3.3.2.3 L’esprit d’obéissance

Chez Conrad par contraste, le trouble face à l’autorité, « paternelle » ou pas, s’étend à tous les personnages, à commencer, évidemment, par le narrateur lui-même.

Il connaît en effet un certain désarroi dès le début, quand le capitaine Kent « sign[s] off for good » (Conrad 1916a, p.214), démissionnant non seulement de son poste, mais aussi de son rôle paternel. Cet abandon laissera le narrateur aussi abattu que lors d’un deuil, explicitement nommé dans l’une de ces pseudo-plaisanteries dont la première partie abonde : « ‘Oh !’ the other exclaimed, nodding mournfully over my sad condition. » (Conrad 1916a, p.214, cité supra).

Il est si abattu qu’il s’abrite immédiatement sous l’autorité bienveillante d’un autre « père », le capitaine Giles, dont les reproches bourrus seuls parviendront à le sortir de sa léthargie et à lui faire prendre le commandement qui l’attend au « Harbour Office ».

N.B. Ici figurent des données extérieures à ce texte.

Organism: Homo sapiens
Source: Harmonizome dataset GO Biological Process Annotations 2023
Set type: biological process
Association: gene-biological process associations from curated gene annotations
Measurement: association by literature curation

Genes (767):
DDAH1, IRF1, TSLP, PTN, SMAD3, LMNA, BMPR1A, AGO3, FGF4, ENPP7, TBX3, PHIP, AQP11, JAK2, S100B, SFRP5, PDGFRB, WDR6, FGF1, EAPP, HDAC2, WT1, CAPNS1, IL9R, GAB2,
FUZ, CX3CL1, CXCL1, CCL23, BCL2, SFRP2, BRICD5, CLU, ZNF609, KDR, IL12RB2, STAT5A, ADAM10, PPP1R9B, NEURL1, ESM1, DERL2, RBBP4, TP53I11, TGFB3, H2AC6, ST18, TGFA, FN1, CTCF,
FABP7, NR4A3, CRLF1, ERBB3, ADORA3, FGF17, LAMC2, FKTN, CNBP, ASIC2, IL6, BRD9, INSM1, POU3F2, REST, ROMO1, SST, NOS3, CDCA7L, RB1CC1, MELTF, CYP27B1, CTBP1, KANK2, P3H3,
FOXM1, IL1B, GCNT2, SQLE, RPL17, CER1, TP53INP1, CDC123, IGFBP7, CD200, EMILIN1, NACC1, PKHD1, SFRP1, CDC6, SULT2B1, IL6R, SAV1, PF4, MYOCD, CIAO1, EGLN3, CRKL, DAB2IP, PDPN,
MVD, GATA3, STAT4, ALDH1A2, ITGAV, SGK1, MARCHF7, CXCL11, STAT1, TCFL5, GDF9, BIRC7, SCGB3A1, CD81, NRG1, SIRPG, AKR1B1, WNT1, EMP2, DRD2, BST1, BCL7C, UHRF1, CXCL10, CCND2,
TSHR, PDGFD, ANHX, NIBAN2, CDCA7, KRAS, SOD2, REG1B, CCPG1, IGFBP6, HES5, SIX4, RPS6, TP53, ACVRL1, FGFR3, ITGAX, TFAP2D, BCL7A, TSPYL5, PHB1, DLL1, IL7R, NUPR1, ADAMTS8,
PTK2B, WNT2, ELN, FTMT, TIPIN, SFRP4, ACE2, FABP3, PBRM1, ADGRB1, MYO16, STX3, GKN2, TMEM127, CEACAM6, LACRT, PINX1, BTC, MZB1, ALOX15B, KSR1, TESC, ACER2, IL21, SRPK2,
FGFR4, ZNF503, FSHB, KAT2B, RAPGEF2, TCF7L2, FES, ID2, AMH, SPDYA, AREG, SHH, ZBTB17, BCL7B, BCL6, PML, FOXO4, PTPN2, GID8, CXCL8, BICRA, CEP131, FGFR2, CLCF1, PKD2,
CDKN2D, TRAPPC14, UMOD, TSC2, EPOR, TFRC, CTNNB1, BMP4, RPS15A, CNTF, DPP4, FRZB, IL34, EGR4, AVPR2, ADGRG1, SSR1, BEX4, THPO, PDGFB, MEIS3P1, RFPL1, XIAP, BNIPL, GNAI2,
GPLD1, KITLG, DLG3, HAS2, PLG, RNF2, MAZ, BTG3, HMGA1, USP17L2, AXIN2, SIRT1, MAGI2, GHRH, CLEC7A, PDCD10, NPM1, TGFB1, DUX4L1, NKX2-5, VIP, SHANK2, SINHCAF, IRS2, UFL1,
PRMT1, SERPINB3, DIS3L2, CLDN19, PRKRA, BICRAL, APC, PPP3CA, MST1R, EIF2AK2, NCK2, JAG1, FASTKD4, WWTR1, ADAM17, CCN6, C1orf56, PDGFA, FGF5, NUAK1, JUND, CDKN2C, HSPA1B, RPS4X, TNFSF13,
IL4, RNF126, FTH1, LDOC1, IFITM1, MEIS2, S1PR3, TMIGD3, PTPN6, ATG13, POU1F1, TENT5B, FGF2, MINAR1, PAK1, JAG2, DNAJB2, MECP2, FLT4, BAMBI, MEIS3P2, PDGFC, GPNMB, NAP1L1, LIF,
NACC2, GTPBP4, PDS5B, MEAK7, CGRRF1, CEBPA, ATF5, HSPA1A, FGFR1, TRIM71, TTK, TSC1, DYNAP, HP1BP3, SLC35F6, TNFSF4, TFAP2B, ARHGEF2, JUN, GLMN, BTG1, MLXIPL, RNF139, CIB1, SLC25A33,
EPGN, TNS2, IL11RA, NOX4, PTEN, EPHA1, IRF6, PRL, IGFBP3, S100A11, FER, IL6ST, EEF1E1, NOX1, TGFB1I1, ADRA1D, THBS1, MDM4, FXN, EDN2, CHRNA7, CTF1, FGF18, NUDT6, PROX1,
IFNK, TFAP2E, TSC22D1, IER5, IL31RA, SCIN, CXCL5, LRP5, TIMP1, DLG5, NTRK2, CSF1, IL15, PTPRK, BMP6, ADARB1, HCLS1, PTK2, PRTN3, AKR1C2, GHRHR, CDK2, CGA, SGK2, TMEM250,
ASH2L, STAT6, KRT6A, CGREF1, KCNH1, CLEC11A, GPER1, ADRA2A, AKT2, SKI, TCIRG1, RAF1, CHERP, SOX4, TCL1A, TGFB2, CELF1, XBP1, SAPCD2, ING4, OSGIN1, FGF23, TFAP2A, SMAD6, GHRL,
RNF41, BMP2, IL2, PGF, NUPR2, CHRNA10, TRL-AAG2-1, FOSL1, CSNK2A3, GLI1, STAT3, ZBTB7C, XRCC5, ITGA1, SMARCA2, COX17, PDCD5, FGF19, TFAP4, MEN1, PIM2, CCDC88A, TSPAN31, HCK, SETD4,
CHP2, HNF4A, HBEGF, CADM4, GET1, CNOT7, ERBB2, OSMR, IFNLR1, AGT, SH2B3, EPCAM, CXCL9, RELA, RHOA, BTG2, ARID2, HDAC4, OSM, EID2, TNFRSF11A, SGK3, EREG, IL11, RHOG,
CCL3L1, AZGP1, VIPR1, KLF10, STAT5B, NCCRP1, FGF7, TIMELESS, ACTL6A, CRIPTO, ZNF777, FGF9, BIRC2, FBXO5, PTPRU, GDNF, NHERF1, PRAME, CAPN1, ACTB, SIX1, TBX1, EFNB2, CBFA2T3, ZFP36L1,
DELEC1, C8orf17, PRKDC, INCA1, FGF21, CSNK2B, HMGN5, PLA2G1B, RBFOX2, SERTAD1, UTP20, TIAM1, GKN3P, CDKN1B, IL7, BOK, GSDME, CNOT8, CEP43, ULK1, PLPP1, RAB25, FOLR2, DBF4B, INS,
EZH2, ZBTB49, CDC7, PPP2R5C, AMBN, KIF20B, PTHLH, CTBP2, PDGFRA, TRPM4, CUL3, E2F7, LYN, PRDX3, ATG101, MCTS1, ZNF703, POU3F3, TOB1, TGFBR2, HHEX, IFIT3, FGF8, RERG, SOX7,
HRAS, CCKBR, KMT2D, NPR3, PTPRJ, NTF3, CDK6, GKN1, FLT3LG, H2AC8, REG3G, DHRS2, DRC4, PIAS1, CALR, TSLIG3B, OPRM1, CCL14, REG1A, NF2, ATP8A2, PRC1, KDM4C, NME1, VEGFA,
HOXC10, TES, IL10, BTG4, GREM1, STAMBP, HILPDA, IGF1R, STX4, NGF, CDKN2A, CHRM1, TMIGD1, PFDN1, MYOG, SCX, AIF1, IFNG, RNF187, NTRK1, STAT2, THAP12, BMP5, IGF2, SLURP1,
CXCR2, DYNLL1, BMPR2, TSPO, P3H2, TFAP2C, DNAJA3, EGFR, RTKN2, TENM1, SMARCC1, ERBB4, ETS1, SPEG, RPS9, CSF1R, SOS1, NTRK3, HTR1A, SMARCD1, NOP2, PTGFR, LTK, TNFRSF8, CCDC117,
ADAMTS1, NOTCH1, GML, S1PR2, AVPR1A, REG3A, RBM5, CSF3, PTPN14, COL4A3, WNT3A, DDRGK1, SS18, EPO, MYO1C, EDN3, MEIS1, SMARCA4, IL9, IL3, TSLIG3A, CACUL1, PHF14, AMELX, STRN,
ALK, RPS6KA2, CSF2, WNT9A, BIRC6, ABI1, CDKN2B, CLMN, CDC25B, PLAAT4, FGF22, NAMPT, COPS8, CD33, WNK2, JUNB, CDKN3, FOXP3, FYRD1, TNXB, KLF11, TGFBR1, CRLF2, HMGB2, ZNF16,
TJP1, ZNF268, CTSH, OSR2, LGMN, IGF1, CCAR1, CDC73, RGCC, SOX9, TBC1D8, CLDN5, GAREM1, MATK, KLHL41, FGF6, TBX5, XRCC6, GRK5, SHCBP1, INHA, RUNX1, TMEM115, CD86, HES1,
EDN1, HGS, IFI35, LIMS1, CNOT6L, APP, S100A13, GNL3, AKR1C3, SHC1, FGFBP1, FUT3, ENG, IFNL1, FGF3, DHPS, EGF, CLDN3, F2R, MMRN2, LIFR, NKX2-6, PODN, BIRC5, CDK10,
MDM2, IL1A, AKT1, SIX3, ING5, P3H1, EMILIN2, CDK4, SMIM22, TOB2, WARS1, ECRG4, COL18A1, STK11, INSR, AVPR1B, TIAL1, PPM1D, MYC, TNFRSF9, HDAC1, VHL, ACER3, SMYD2, KIT,
FABP6, COPS9, YAP1, GLP2R, CR1, DLL4, RARG, SDCBP, RAB33B, DNAJA2, ACTL6B, HTR2B, CDH13, NANOGP8, RPRD1B, SLAMF1, FLT3, CD47, CYP1B1, SH3BP4, IRS1, CNOT6, RARA, VEGFD, EPHA4,
FGF20, DOT1L, CDKN1A, MAPK15, ITGB1BP1, NKX3-1, ING1, JUP, NUP62, SLC25A5, AGTR1, MAP2K1, KIF14, VEGFC, FGF16, INHBA, CSNK2A1

Gene set: regulation of cell population proliferation
Any process that modulates the frequency, rate or extent of cell proliferation. (Gene Ontology, GO_0042127)
Link: http://amigo.geneontology.org/amigo/term/GO_0042127
GO term: CCR4-NOT core complex
Species: Xenopus laevis
Database: Gene Ontology annotations
Description: The core of the CCR4-NOT complex. In Saccharomyces the CCR4-NOT core complex comprises Ccr4p, Caf1p, Caf40p, Caf130p, Not1p, Not2p, Not3p, Not4p, and Not5p.
Identifier: GO:0030015
Parent terms: is a intracellular protein-containing complex; part of CCR4-NOT complex
Aspect: cellular component
Evidence codes: IEA electronic annotation

Genes annotated directly: part of, IEA (5):
cnot1.L, cnot2.S, cnot1.S, cnot3.S, cnot3.L
Organism: Gallus gallus
Source: Gene Ontology annotations
Aspect: biological process
Evidence codes: IEA electronic annotation

Genes annotated directly (1):
- NEK2 (NIMA related kinase 2): involved in, IEA

GO term: negative regulation of centriole-centriole cohesion
Any process that stops, prevents or reduces the frequency, rate or extent of centriole-centriole cohesion.
Identifier: GO:1903126
Synonyms: down regulation of centriole-centriole cohesion; down-regulation of centriole-centriole cohesion; downregulation of centriole-centriole cohesion
Parent terms: is a negative regulation of cell cycle process; is a regulation of centriole-centriole cohesion
Regulates: negatively regulates centriole-centriole cohesion
Gene list: KEGG_HOMOLOGOUS_RECOMBINATION
Species: Homo sapiens
Database: MSigDB 2026.2.Hs, KEGG legacy pathways
Description: Homologous recombination. Homologous recombination (HR) is essential for the accurate repair of DNA double-strand breaks (DSBs), potentially lethal lesions. HR takes place in the late S-G2 phase of the cell cycle and involves the generation of a single-stranded region of DNA, followed by strand invasion, formation of a Holliday junction, DNA synthesis using the intact strand as a template, branch migration and resolution. It is investigated that RecA/Rad51 family proteins play a central role. The breast cancer susceptibility protein Brca2 and the RecQ helicase BLM (Bloom syndrome mutated) are tumor suppressors that maintain genome integrity, at least in part, through HR.
Exact source: hsa03440

Members (28):
BLM, BRCA2, EME1, MRE11, MUS81, NBN, POLD1, POLD2, POLD3, POLD4, RAD50, RAD51, RAD51B, RAD51C, RAD51D, RAD52, RAD54B, RAD54L, RPA1, RPA2, RPA3, RPA4, SEM1, SSBP1, TOP3A,
TOP3B, XRCC2, XRCC3
Organism: Rattus norvegicus
Source: miEAA, GO Annotations indirect mature

microRNAs (1):
- rno-miR-34a-5p

microRNA set: regulation of interleukin-6 production (GO:0032675)
Gene list: TG(22:4(7Z,10Z,13Z,16Z)/20:3n6/20:5(5Z,8Z,11Z,14Z,17Z))
Species: Homo sapiens
Database: Harmonizome dataset HMDB Metabolites of Enzymes
Link: http://www.hmdb.ca/metabolites/HMDB54807
Set type: metabolite
Association: protein-metabolite associations by manual literature curation
Measurement: association by literature curation

Genes (34):
- APOA1 (apolipoprotein A1)
- APOA4 (apolipoprotein A4)
- APOA5 (apolipoprotein A5)
- APOB (apolipoprotein B)
- APOC3 (apolipoprotein C3)
- APOE (apolipoprotein E)
- CD36 (CD36 molecule (CD36 blood group))
- CEL (carboxyl ester lipase)
- CES1 (carboxylesterase 1)
- CETP (cholesteryl ester transfer protein)
- CPT1A (carnitine palmitoyltransferase 1A)
- CPT1B (carnitine palmitoyltransferase 1B)
- CPT2 (carnitine palmitoyltransferase 2)
- DGAT1 (diacylglycerol O-acyltransferase 1)
- DGAT2 (diacylglycerol O-acyltransferase 2)
- LIPA (lipase A, lysosomal acid type)
- LIPC (lipase C, hepatic type)
- LIPE (lipase E, hormone sensitive type)
- LIPF (lipase F, gastric type)
- LIPG (lipase G, endothelial type)
- LPL (lipoprotein lipase)
- MGLL (monoglyceride lipase)
- MOGAT1 (monoacylglycerol O-acyltransferase 1)
- MOGAT2 (monoacylglycerol O-acyltransferase 2)
- MOGAT3 (monoacylglycerol O-acyltransferase 3)
- MTTP (microsomal triglyceride transfer protein)
- P4HB (prolyl 4-hydroxylase subunit beta)
- PLB1 (phospholipase B1)
- PNLIP (pancreatic lipase)
- PNLIPRP1 (pancreatic lipase related protein 1)
- PNLIPRP2 (pancreatic lipase related protein 2 (gene/pseudogene))
- PNPLA3 (patatin like domain 3, 1-acylglycerol-3-phosphate O-acyltransferase)
- PNPLA4 (patatin like domain 4, phospholipase and triacylglycerol lipase)
- SLC27A1 (solute carrier family 27 member 1)
# FES (FES proto-oncogene, tyrosine kinase)

Organism: Homo sapiens
Source: KEA3, HIPPIE library
Content: binding partners from HIPPIE

Interacting proteins (49):
DPYSL2 JAK2 IRS1 ZNF746 AR BCR TERF1 IL4R PSMD13 FYN MDFI FKBP4 NEDD4 MET BCAR1 KDR GAB1 RND1 CSF2RB ZNF775 IRS2 EGFR NSF DPYSL5 FES
TRIM28 ABI1 HSPA4 RASA3 PPID JAK1 RASA1 APP FKBP5 STAT3 POT1 EZR HSH2D HSP90AB1 KIT PIK3R1 RRAS DSP HSP90AA1 PLXNA1 PTGES3 JAK3 DOK1 PDE4DIP
- Nkain4: (TS23, RNA in situ) PMID:16602821; (TS28, RNA in situ) PMID:16602821; 1 more
- Nkd1: (TS23, RNA in situ) PMID:16602821; (TS23, RNA in situ) PMID:21267068; 2 more
- Nkd2: (TS28, RNA in situ) PMID:16602821; (TS23, RNA in situ) PMID:16602821
- Nkx2-1: (TS28, RNA in situ) PMID:16602821; (TS23, RNA in situ) PMID:16602821
- Nkx2-4: (TS22, RNA in situ) PMID:14681479
- Nkx2-5: (TS22, RNA in situ) PMID:14681479
- Nkx3-1: (TS28, RNA in situ) PMID:10415359
- Nkx3-2 (NK3 homeobox 2): (TS28, RNA in situ) PMID:16602821; (TS22, RNA in situ) PMID:14681479; 1 more
- Nlgn1: (TS28, western) PMID:26776509; (TS28, immunohistochemistry) PMID:19926856
- Nlgn2: (TS28, western) PMID:26776509; (TS28, western) PMID:28864826
- Nlgn3: (TS23, RNA in situ) PMID:16602821; (TS28, RNA in situ) PMID:16602821
- Nlrp3: (TS28, RNA in situ) PMID:16602821; (TS23, RNA in situ) PMID:16602821
- Nmb: (TS28, knock-in reporter) PMID:24194600
- Nme1: (TS22, immunohistochemistry) PMID:17033939; (TS22, RNA in situ) PMID:17033939; 2 more
- Nme2: (TS22, RNA in situ) PMID:14681479
- Nme6: (TS28, knock-in reporter) PMID:24194600; (TS22, RNA in situ) PMID:14681479
- Nme7: (TS22, RNA in situ) PMID:14681479
- Nmnat2: (TS22, RNA in situ) PMID:14681479
- Nnat: (TS28, RNA in situ) PMID:16602821; (TS23, RNA in situ) PMID:16602821; 1 more
- Noct: (TS28, RNA in situ) PMID:16602821; (TS23, RNA in situ) PMID:16602821
- Nol4l: (TS28, knock-in reporter) PMID:24194600
- Nol8: (TS27, RNA in situ) PMID:16033648
- Nomo1: (TS28, RNA in situ) PMID:16602821; (TS23, RNA in situ) PMID:16602821
- Nono: (TS27, RNA in situ) PMID:16033648
- Nop10: (TS28, knock-in reporter) PMID:24194600
- Nos1: (TS28, RNA in situ) PMID:16602821; (TS22, RNA in situ) PMID:14681479; 2 more
- Nos1ap: (TS28, knock-in reporter) PMID:24194600
- Nos2 (nitric oxide synthase 2, inducible): (TS28, RT-PCR)
- Nos3: (TS28, RT-PCR); (TS22, RNA in situ) PMID:14681479
- Notch1: (TS28, knock-in reporter) PMID:24194600; (TS28, RT-PCR); 1 more
- Notch2: (TS28, RNA in situ) PMID:16602821; (TS23, RNA in situ) PMID:16602821; 1 more
- Notch3: (TS28, RNA in situ) PMID:16602821; (TS23, RNA in situ) PMID:16602821; 2 more
- Notch4: (TS28, RNA in situ) PMID:16602821; (TS23, RNA in situ) PMID:16602821; 1 more
- Nova1: (TS27, RNA in situ) PMID:16033648; (TS28, RNA in situ) PMID:16602821; 2 more
- Nova2: (TS23, RNA in situ) PMID:16602821; (TS28, RNA in situ) PMID:16602821; 1 more
- Npas1: (TS24, immunohistochemistry) PMID:15635607
- Npc1: (TS23, RNA in situ) PMID:10936208; (TS28, RNA in situ) PMID:10936208
- Npepps: (TS22, RNA in situ) PMID:14681479
- Npm1 (nucleophosmin 1): (TS23, western) PMID:30553452; (TS28, RT-PCR) PMID:30553452; 5 more
- Npr2: (TS22, RNA in situ) PMID:14681479
- Npr3: (TS23, RNA in situ) PMID:16602821; (TS28, RNA in situ) PMID:16602821
- Nptx1: (TS28, RNA in situ) PMID:16602821; (TS23, RNA in situ) PMID:21267068; 1 more
- Npy: (TS28, RT-PCR) PMID:12834871; (TS28, RNA in situ) PMID:15226823; 1 more
- Npy2r: (TS23, RNA in situ) PMID:16602821; (TS28, RNA in situ) PMID:16602821
- Npy5r: (TS23, RNA in situ) PMID:16602821; (TS28, RNA in situ) PMID:16602821
- Nr1d1: (TS28, RNA in situ) PMID:28262759; (TS28, knock-in reporter) PMID:24194600
- Nr1d2: (TS22, RNA in situ) PMID:14681479
- Nr2c2: (TS28, RT-PCR); (TS28, knock-in reporter) PMID:24194600
- Nr2e1: (TS22, RNA in situ) PMID:14681479; (TS22, RNA in situ) PMID:17953485
- Nr2f1: (TS28, knock-in reporter) PMID:24194600; (TS28, RT-PCR) PMID:31600777
increased memory CD4-positive, CD25-positive, alpha-beta regulatory T cell number
Mus musculus (genes given as human orthologs), Harmonizome dataset MGI Mouse Phenotype Associations 2023

increase in the number of the CD4+, CD25+ alpha-beta regulatory T cells with a CD44+ CD62L- memory phenotype (Medical Subject Headings)

Set type: phenotype
Association: gene-phenotype associations from phenotyping studies of knockout mice
Measurement: association by various assays depending on phenotype

Genes (9):
CTTNBP2, DPH6, GMDS, ARPC1B, COG6, BACH2, PEPD, PCLAF, HBS1L
Disease: congenital disorder of glycosylation type IIf
Species: Rattus norvegicus
Database: Alliance of Genome Resources disease annotations
Description: A congenital disorder of glycosylation type II that has material basis in an autosomal recessive mutation of the SLC35A1 gene on chromosome 6q15.
Identifier: DOID:0070258
Synonyms: carbohydrate deficient glycoprotein syndrome type IIf; CDG2F; CDG IIF; CDGIIF; CMP-sialic acid transporter deficiency; congenital disorder of glycosylation type 2F
Parent terms: is a congenital disorder of glycosylation type II; is a autosomal recessive disease
Evidence codes: IEA electronic annotation

Associated genes (1):
- Slc35a1 (solute carrier family 35 member A1): implicated via orthology, IEA based on SLC35A1 (Hsa)
delayed kidney development
Mus musculus, Mouse Genome Informatics, Mammalian Phenotype annotations of single-gene genotypes

late onset of the induction and/or differentiation of the kidney

Identifier: MP:0000528
Synonyms: delayed renal development; developmental retardation of kidney
Parent terms: is a abnormal kidney development

Genes whose perturbation gives this phenotype (21):
- Bcl2 (B cell leukemia/lymphoma 2): Bcl2<tm1Sjk>/Bcl2<tm1Sjk> PMID:8760259
- Cbs (cystathionine beta-synthase): Cbs<tm1Unc>/Cbs<tm1Unc> PMID:7878023
- Cdk13 (cyclin dependent kinase 13): Cdk13<tm1a(EUCOMM)Hmgu>/Cdk13<tm1a(EUCOMM)Hmgu> PMID:31440507
- Col4a1 (collagen, type IV, alpha 1): Col4a1<tm1.1Ics>/Col4a1<tm1.1Ics> PMID:26260163
- Ctnnbip1 (catenin beta interacting protein 1): Ctnnbip1<tm1Taki>/Ctnnbip1<tm1Taki> PMID:17803964
- Foxd1 (forkhead box D1): Foxd1<tm1Lai>/Foxd1<tm1Lai> PMID:8666231
- Fras1 (Fraser extracellular matrix complex subunit 1): Fras1<bl>/Fras1<bl> PMID:12766769
- Gnas (GNAS complex locus): Gnas<tm1Lsw>/Gnas<+> PMID:9671744
- Igf2bp1 (insulin-like growth factor 2 mRNA binding protein 1): Igf2bp1<Gt(OST33739)Lex>/Igf2bp1<Gt(OST33739)Lex> PMID:15121863
- Krd (kidney and retinal defects): Krd/Krd<+> PMID:7835879
- Nf1 (neurofibromin 1): Nf1<tm1Fcr>/Nf1<tm1Fcr> PMID:7926784
- Pbx1 (pre B cell leukemia homeobox 1): Pbx1<tm1Mlc>/Pbx1<tm1Mlc> PMID:12591246
- Pex5 (peroxisomal biogenesis factor 5): Pex5<tm1Baes>/Pex5<tm1Baes> PMID:9288097
- Pou3f3 (POU domain, class 3, transcription factor 3): Pou3f3<tm1Tno>/Pou3f3<tm1Tno> PMID:12925600
- Rspo2 (R-spondin 2): Rspo2<ftls>/Rspo2<+> PMID:12782276
- Slc4a5 (solute carrier family 4, sodium bicarbonate cotransporter, member 5): Slc4a5<tm1.1Boet>/Slc4a5<tm1.1Boet> PMID:22082831
- Slc7a7 (solute carrier family 7 (cationic amino acid transporter, y+ system), member 7): Slc7a7<em1Lbu>/Slc7a7<em1Lbu> PMID:32504080
- Tcf21 (transcription factor 21): Tcf21<tm1Jrt>/Tcf21<tm1Jrt> PMID:10572052
- Wnt11 (WNT family member 11): Wnt11<tm1Amc>/Wnt11<tm1Amc> PMID:12783789
- Wnt4 (WNT family member 4): Wnt4<tm1Amc>/Wnt4<tm1Amc> PMID:7990960
- Wnt9b (WNT family member 9B): Wnt9b<tm1.1Amc>/Wnt9b<tm1.1Amc> PMID:18682239
TRMT2B (Homo sapiens): relations recorded in curated interaction databases

TRMT2B interacts with AARS2 (BioGRID) [PMID 34079125]; ABL1 (IntAct) [PMID 27229929]; AKT1 (BioGRID) [PMID 27229929]; CLPP (BioGRID) [PMID 32628020]; CS (BioGRID) [PMID 34079125]; ERCC1 (IntAct/BioGRID) [PMID 25416956]; EXD2 (BioGRID) [PMID 32877691]; FBLN5 (BioGRID) [PMID 33961781]; FHIP2B (IntAct) [PMID 34882091]; HSPD1 (IntAct/BioGRID) [PMID 28514442, 33961781]; LDLRAD1 (BioGRID) [PMID 33961781]; LMNB2 (BioGRID) [PMID 33961781]; LRPPRC (BioGRID) [PMID 32877691]; MRPL12 (IntAct/BioGRID) [PMID 28514442, 33961781]; NDUFS7 (IntAct/BioGRID) [PMID 28514442, 33961781]; NELL1 (IntAct/BioGRID) [PMID 28514442, 33961781]; OXLD1 (IntAct/BioGRID) [PMID 26186194, 28514442, 33961781]; PFDN5 (BioGRID) [PMID 33961781]; PLEKHA4 (BioGRID) [PMID 31091453]; PPTC7 (IntAct/BioGRID) [PMID 27499296, 28514442, 33961781]; PTPN11 (IntAct/BioGRID) [PMID 27229929]; RABGGTB (IntAct/BioGRID) [PMID 26186194, 28514442, 33961781]; RHOG (BioGRID) [PMID 31871319]; RNF181 (BioGRID) [PMID 33961781]; SCYL3 (BioGRID) [PMID 33961781].
TRMT2B interacts with SSBP1 (BioGRID) [PMID 32877691]; UQCRFS1 (BioGRID) [PMID 33961781]; VWC2L (BioGRID) [PMID 33961781].
Organism: Homo sapiens
Source: Probes & Drugs

Targets (4):
- RORC (RAR related orphan receptor C): biochemical pActivity 4.45
- FTL (ferritin light chain): biochemical pActivity 4.3
- TP53 (tumor protein p53): biochemical pActivity 8.0
- AMPC: biochemical pActivity 5.85

Compound: PD231789
Organism: Drosophila melanogaster
Source: FlyEnrichr library GO Biological Process GeneRIF
Set type: genes linked to the term through PubMed papers that mention both

Genes (10):
- Mondo (mondo)
- wupA (wings up A)
- 3772689
- tw (twisted)
- Lac (Lachesin)
- rt (rotated abdomen)
- Dg (Dystroglycan)
- fln (flightin)
- up (upheld)
- Acer (Angiotensin-converting enzyme-related)

Gene list: regulation of striated muscle contraction (GO:0006942)
# lipoate synthase activity

Organism: Aspergillus nidulans FGSC A4
Source: Gene Ontology annotations
Aspect: molecular function
Evidence codes: IBA biological aspect of ancestor; IEA electronic annotation

Catalysis of the reaction: [[Fe-S] cluster scaffold protein carrying a second [4Fe-4S]2+ cluster] + N(6)-octanoyl-L-lysyl-[protein] + 2 oxidized [2Fe-2S]-[ferredoxin] + 2 S-adenosyl-L-methionine + 4 H+ = [[Fe-S] cluster scaffold protein] + N(6)-[(R)-dihydrolipoyl]-L-lysyl-[protein] + 4 Fe3+ + 2 hydrogen sulfide + 2 5'-deoxyadenosine + 2 L-methionine + 2 reduced [2Fe-2S]-[ferredoxin].

Genes annotated directly (1):
- AN9486: enables, IBA; IEA

Identifier: GO:0016992
Synonyms: lipoic acid synthase
Parent terms: is a sulfurtransferase activity
# chemical compound accumulation: increased (spermidine)

Organism: Nakaseomyces glabratus CBS 138
Source: Candida Genome Database phenotype annotations

Genes whose perturbation gives this phenotype (1):
- TPO4 (Tpo4p): null, haploid, classical genetics PMID:33573089

Parent terms: is a chemical compound accumulation: increased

Mais précisément : en allant par obéissance quérir son nouveau poste, le narrateur ne se prépare pas vraiment à en assumer la charge, qui demande de l’assurance plus que de la soumission. Si bien qu’au moment même où il compare son statut à celui d’un roi, il régresse vers la piété filiale : « In that community I stood, like a king in his country, in a class all by myself. I mean a hereditary king […]. And like a member of a dynasty, feeling a semi-mystical bond with the dead. » (Conrad 1916a, p.254). Autrement dit, le narrateur glisse vers la position de Burns, aussi soumise, et sur le point d’être aussi troublée par le spectre du « père ». C’est seulement lorsqu’il écartera définitivement cette figure, lorsqu’il cessera de se référer à quelque prédécesseur que ce soit, qu’il vaincra la difficulté et sortira grandi de l’épreuve, c’est-à-dire mûri.

Faute de cette maturité, le défunt capitaine lui-même n’a semble-t-il jamais réussi à se détacher de cette figure autoritaire qu’est son « awful, mature, white female with rapacious nostrils and a cheaply ill-omened stare in her enormous eyes » (Conrad 1916a, p.251), bien que cette fois il s’agisse plus d’une mère dévorante que d’un père écrasant, plus d’une « sorceress » (Ibid.) que d’un spectre, plus d’une Medea furiosa que d’un Ancêtre dynastique : les « enormous eyes » de la « white female » en effet lui donnent un regard bovin qui évoque cette Médée dont Euripide dit que, « ou bien elle tient les yeux fixés au sol, ou bien elle a le regard torve du taureau » (Quignard 1994, p.176). Quoi qu’il en soit, elle fascine l’ancien capitaine et passe pour Vénus à ses yeux : « les yeux de taureau, les yeux torves, les yeux louches sont le signe aussi bien du furor, de la folie, que du regard enfiévré de Vénus, de l’amor » (Quignard 1994, p.177). La « sorceress » reste ainsi « the last reflection of the world of passion » (Conrad 1916a, p.251) pour le défunt capitaine, et le surnaturel apparent (« ill-omened », « medium », « one of those women who tell fortunes by cards », « sorceress », « sortilege » (Ibid.)) est alors tout aussi emblématique ici qu’il l’était pour Burns et pour le narrateur.